Lorna Goodison’s collected poems are available on the publisher’s website, her collection entitled Redemption Ground Essays and adventures includes her essay on Wordsworth called ‘Daffodil Bashing.’

 

Autograph copy of 'The Solitary Reaper,' by William Wordsworth. British Library, Add MS 60580. © Dove Cottage - Wordsworth Trust. Open in new tab to continue listening whilst browsing.

Autograph copy of 'The Solitary Reaper,' by William Wordsworth. British Library, Add MS 60580. © Dove Cottage - Wordsworth Trust. Open in new tab to continue listening whilst browsing.

 

Contributor Bios:

Alexander Lock is Curator of Modern Archives and Manuscripts at the British Library. He curated the Library's display 'William Wordsworth: The Poetry of Place' and worked on the major British Library exhibitions 'Magna Carta: Law, Liberty, Legacy' and 'Harry Potter: A History of Magic'. His most recent book Catholicism, Identity and Politics in the Age of Enlightenment was published by Boydell and Brewer in 2016.

Ankhi Mukherjee is Professor of English and World Literatures at the University of Oxford. She is a Fellow of Wadham College. Her research and teaching specialises in Victorian literature and culture, postcolonial studies, and intellectual history. Mukherjee is the author of What Is a Classic? Postcolonial Rewriting and Invention of the Canon (2014), which won the British Academy Rose Mary Crawshay Prize in English Literature in 2015.

Brett Walsh coordinates the cultural events programme at the British Library. He is a writer and artist who previously studied at the Royal College of Art, London. His writing was published in an anthology of essays on collective action, entitled Meet Me In The Present: Documents and their Afterlives. [] He also edits the literature and arts magazine Ossian, which publishes essays, fiction and journalism.   

Guy Stagg grew up in Paris, Heidelberg, Yorkshire and London. In 2013 he walked from Canterbury to Jerusalem. The Crossway, an account of this journey, was published by Picador in 2018. The book won an Edward Stanford Travel Award and was shortlisted for the Rathbones Folio Prize, the RSL Ondaatje Prize, the Somerset Maugham Award, and the Deborah Rogers Foundation Award.   

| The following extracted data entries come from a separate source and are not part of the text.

Riboflavin biosynthesis in Cytophaga hutchinsonii (strain ATCC 33406 / DSM 1761 / CIP 103989 / NBRC 15051 / NCIMB 9469 / D465)

Class: Cofactor biosynthesis

Sub-pathway: 2-hydroxy-3-oxobutyl phosphate from D-ribulose 5-phosphate
Step 1 of 1: Riboflavin biosynthesis protein RibBA, gene ribBA (CHU_0931), UniProt Q11WK6, EC 4.1.99.12, 3.5.4.25
  D-ribulose 5-phosphate = (2S)-2-hydroxy-3-oxobutyl phosphate + formate + H(+) [RHEA:18457]
  GTP + 4 H2O = 2,5-diamino-6-hydroxy-4-(5-phosphoribosylamino)-pyrimidine + formate + 2 phosphate + 3 H(+) [RHEA:23704]
  Cofactors: Mg(2+), Mn(2+), Zn(2+)
  Function: Catalyzes the conversion of D-ribulose 5-phosphate to formate and 3,4-dihydroxy-2-butanone 4-phosphate.
  Function: Catalyzes the conversion of GTP to 2,5-diamino-6-ribosylamino-4(3H)-pyrimidinone 5'-phosphate (DARP), formate and pyrophosphate.
  Evidence for the pathway: by sequence model

Sub-pathway: 5-amino-6-(D-ribitylamino)uracil from GTP
Step 1 of 4: Riboflavin biosynthesis protein RibBA, gene ribBA (CHU_0931), UniProt Q11WK6, EC 4.1.99.12, 3.5.4.25
  D-ribulose 5-phosphate = (2S)-2-hydroxy-3-oxobutyl phosphate + formate + H(+) [RHEA:18457]
  GTP + 4 H2O = 2,5-diamino-6-hydroxy-4-(5-phosphoribosylamino)-pyrimidine + formate + 2 phosphate + 3 H(+) [RHEA:23704]
  Cofactors: Mg(2+), Mn(2+), Zn(2+)
  Evidence for the pathway: by sequence model

Sub-pathway: riboflavin from 2-hydroxy-3-oxobutyl phosphate and 5-amino-6-(D-ribitylamino)uracil
Step 1 of 2: 6,7-dimethyl-8-ribityllumazine synthase, gene ribH (CHU_3720), UniProt Q11NR0, EC 2.5.1.78
  (2S)-2-hydroxy-3-oxobutyl phosphate + 5-amino-6-(D-ribitylamino)uracil = 6,7-dimethyl-8-(1-D-ribityl)lumazine + phosphate + 2 H2O + H(+) [RHEA:26152]
  Function: Catalyzes the formation of 6,7-dimethyl-8-ribityllumazine by condensation of 5-amino-6-(D-ribitylamino)uracil with 3,4-dihydroxy-2-butanone 4-phosphate. This is the penultimate step in the biosynthesis of riboflavin.
  Evidence for the pathway: by sequence model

Hannah Hodgson is a 22 year old poet living with life limiting illness. She writes about her hospice use, disability and family life, amongst other things. Hannah is a recipient of the 2020 Northern Writers Award for Poetry. She has had work published widely, in outlets such as Acumen, Poetry Salzburg, The Poetry Society and Teen Vogue. She is soon to begin a Masters in Creative Writing at Lancaster University in Creative Writing. Her debut pamphlet ‘Dear Body’ was published by Wayleave Press in 2018. You can find her on Twitter and Instagram @HodgsonWrites and her website is www.hannahhodgson.com

Helen Mort is a poet and novelist. She is five-times winner of the Foyle Young Poets Award, received an Eric Gregory Award from The Society of Authors in 2007, and won the Manchester Poetry Young Writer Prize in 2008. Her collection Division Street is published by Chatto & Windus and was shortlisted for the Costa Book Awards and the T.S. Eliot Prize. Helen’s first novel Black Car Burning was published by Random House in April 2019. She lectures in creative writing at Manchester Metropolitan University.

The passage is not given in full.